*Work to be completed*
The required output is the line with "- Csm4, CRISPR-Cas" through the final line of the entries, each one exactly as it stands.
━━━ Source data ━━━
Organism: Candidatus Fervidibacter sacchari PD1, genome GCF_030520105.1 (Other_Bacteria); 19 of 46 orthologous groups of one pathway present.

- Cas3, CRISPR-Cas type I system-associated endonuclease/helicase Cas3 (COG1203): Q2T83_RS00600 (WP_259100658.1, 815 aa), Q2T83_RS00625 (WP_259100643.1, 757 aa)
- Csm5, CRISPR-Cas system type III CSM-effector complex subunit Csm5, RAMP superfamily Cas7 group (COG1332): Q2T83_RS06670 (WP_259094786.1, 413 aa), Q2T83_RS06715 (WP_259094775.1, 410 aa)
- Cmr4, CRISPR-Cas system type III CMR-effector complex subunit Cmr4, RAMP superfamily Cas7 group (COG1336): Q2T83_RS03290 (WP_259096852.1, 314 aa)
- Csm3, CRISPR-Cas system type III CSM-effector complex subunit Csm3, RAMP superfamily Cas7 group (COG1337): Q2T83_RS06680 (WP_259094784.1, 311 aa), Q2T83_RS06725 (WP_259094773.1, 280 aa)
- Cas2, CRISPR/Cas system-associated endoribonuclease Cas2 (COG1343): Q2T83_RS00650 (WP_259100633.1, 88 aa)
- Cas10, CRISPR/Cas system-associated protein Cas10, large subunit of type III CRISPR-Cas systems, contains HD superfamily nuclease domain (COG1353): Q2T83_RS03280 (WP_259096856.1, 928 aa), Q2T83_RS06690 (WP_259094782.1, 821 aa), Q2T83_RS06735 (WP_259094771.1, 840 aa)
- Cmr1, CRISPR-Cas system type III CMR-effector complex subunit Cmr1, RAMP superfamily Cas7 group (COG1367): Q2T83_RS03275 (WP_259096858.1, 323 aa)
- Csm2, CRISPR-Cas system type III CSM-effector complex small subunit Csm2 (COG1421): Q2T83_RS06685 (WP_259094783.1, 134 aa), Q2T83_RS06730 (WP_259094772.1, 148 aa)
- Cas4, CRISPR/Cas system-associated exonuclease Cas4, RecB family (COG1468): Q2T83_RS00605 (WP_259100870.1, 172 aa), Q2T83_RS18220 (WP_259102380.1, 322 aa)
- Cas1, CRISPR-Cas system-associated integrase Cas1 (COG1518): Q2T83_RS00620 (WP_259100645.1, 336 aa)
- Csm4, CRISPR-Cas system type III CSM-effector complex subunit Csm4, RAMP superfamily Cas5 group (COG1567): Q2T83_RS06675 (WP_259094785.1, 339 aa), Q2T83_RS06720 (WP_259094774.1, 379 aa)
- Cas6, CRISPR/Cas system endoribonuclease Cas6, RAMP superfamily (COG1583): Q2T83_RS00655 (WP_259100631.1, 246 aa)
- Cmr6, CRISPR/Cas system CMR subunit Cmr6, Cas7 group, RAMP superfamily (COG1604): Q2T83_RS03300 (WP_259096848.1, 282 aa)
- Cas5, CRISPR/Cas system-associated protein Cas5, RAMP superfamily (COG1688): Q2T83_RS00595 (WP_259100660.1, 323 aa)
- Cmr3, CRISPR-Cas system type III CMR-effector complex subunit Cmr3, RAMP superfamily Cas5 group (COG1769): Q2T83_RS03285 (WP_259096854.1, 364 aa)
- Cas7, CRISPR-Cas system type I effector complex subunit Cas7,  RAMP superfamily (COG1857): Q2T83_RS00590 (WP_259100662.1, 335 aa), Q2T83_RS00640 (WP_259100637.1, 329 aa)
- Cas3, CRISPR/Cas system-associated endonuclease Cas3-HD (COG2254): Q2T83_RS00625 (WP_259100643.1, 757 aa)
- Cmr5, CRISPR-Cas system type III CMR-effector complex small subunit Cmr5 (COG3337): Q2T83_RS03295 (WP_259096850.1, 178 aa)
- Cas6a, CRISPR/Cas system endoribonuclease Cas6, RAMP superfamily (COG5551): Q2T83_RS06745 (WP_259094768.1, 319 aa)
Not found in this genome: Csx1 (COG1517), Csa3 (COG3415), Cas9 (COG3513), Cas7 (COG3649), Csm6 (COG4006), Cas4 (COG4343), Cas10d (COG5930), Cas12a (COG5931), Cas3f (COG5932), Cas5f (COG5933), Cas6e (COG5934), Cas6f (COG5935), Cas7f (COG5936), Cas8a4 (COG5937), Cas8b1 (COG5938), Cas8b2 (COG5939), Cas8b3 (COG5940), Cas8c (COG5941), Cas8e (COG5942), Cas8f (COG5943), Cas8g1 (COG5944), Csb1gr7 (COG5945), Csb5gr5 (COG5946), Csc1gr5 (COG5947), Csc2gr7 (COG5948), Cse2gr11 (COG5949), Csx10gr5 (COG5950)

Pathway or system: CRISPR-Cas system.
━━━
*Output of the exercise*
- Csm4, CRISPR-Cas system type III CSM-effector complex subunit Csm4, RAMP superfamily Cas5 group (COG1567): Q2T83_RS06675 (WP_259094785.1, 339 aa), Q2T83_RS06720 (WP_259094774.1, 379 aa)
- Cas6, CRISPR/Cas system endoribonuclease Cas6, RAMP superfamily (COG1583): Q2T83_RS00655 (WP_259100631.1, 246 aa)
- Cmr6, CRISPR/Cas system CMR subunit Cmr6, Cas7 group, RAMP superfamily (COG1604): Q2T83_RS03300 (WP_259096848.1, 282 aa)
- Cas5, CRISPR/Cas system-associated protein Cas5, RAMP superfamily (COG1688): Q2T83_RS00595 (WP_259100660.1, 323 aa)
- Cmr3, CRISPR-Cas system type III CMR-effector complex subunit Cmr3, RAMP superfamily Cas5 group (COG1769): Q2T83_RS03285 (WP_259096854.1, 364 aa)
- Cas7, CRISPR-Cas system type I effector complex subunit Cas7,  RAMP superfamily (COG1857): Q2T83_RS00590 (WP_259100662.1, 335 aa), Q2T83_RS00640 (WP_259100637.1, 329 aa)
- Cas3, CRISPR/Cas system-associated endonuclease Cas3-HD (COG2254): Q2T83_RS00625 (WP_259100643.1, 757 aa)
- Cmr5, CRISPR-Cas system type III CMR-effector complex small subunit Cmr5 (COG3337): Q2T83_RS03295 (WP_259096850.1, 178 aa)
- Cas6a, CRISPR/Cas system endoribonuclease Cas6, RAMP superfamily (COG5551): Q2T83_RS06745 (WP_259094768.1, 319 aa)
Not found in this genome: Csx1 (COG1517), Csa3 (COG3415), Cas9 (COG3513), Cas7 (COG3649), Csm6 (COG4006), Cas4 (COG4343), Cas10d (COG5930), Cas12a (COG5931), Cas3f (COG5932), Cas5f (COG5933), Cas6e (COG5934), Cas6f (COG5935), Cas7f (COG5936), Cas8a4 (COG5937), Cas8b1 (COG5938), Cas8b2 (COG5939), Cas8b3 (COG5940), Cas8c (COG5941), Cas8e (COG5942), Cas8f (COG5943), Cas8g1 (COG5944), Csb1gr7 (COG5945), Csb5gr5 (COG5946), Csc1gr5 (COG5947), Csc2gr7 (COG5948), Cse2gr11 (COG5949), Csx10gr5 (COG5950)

Pathway or system: CRISPR-Cas system.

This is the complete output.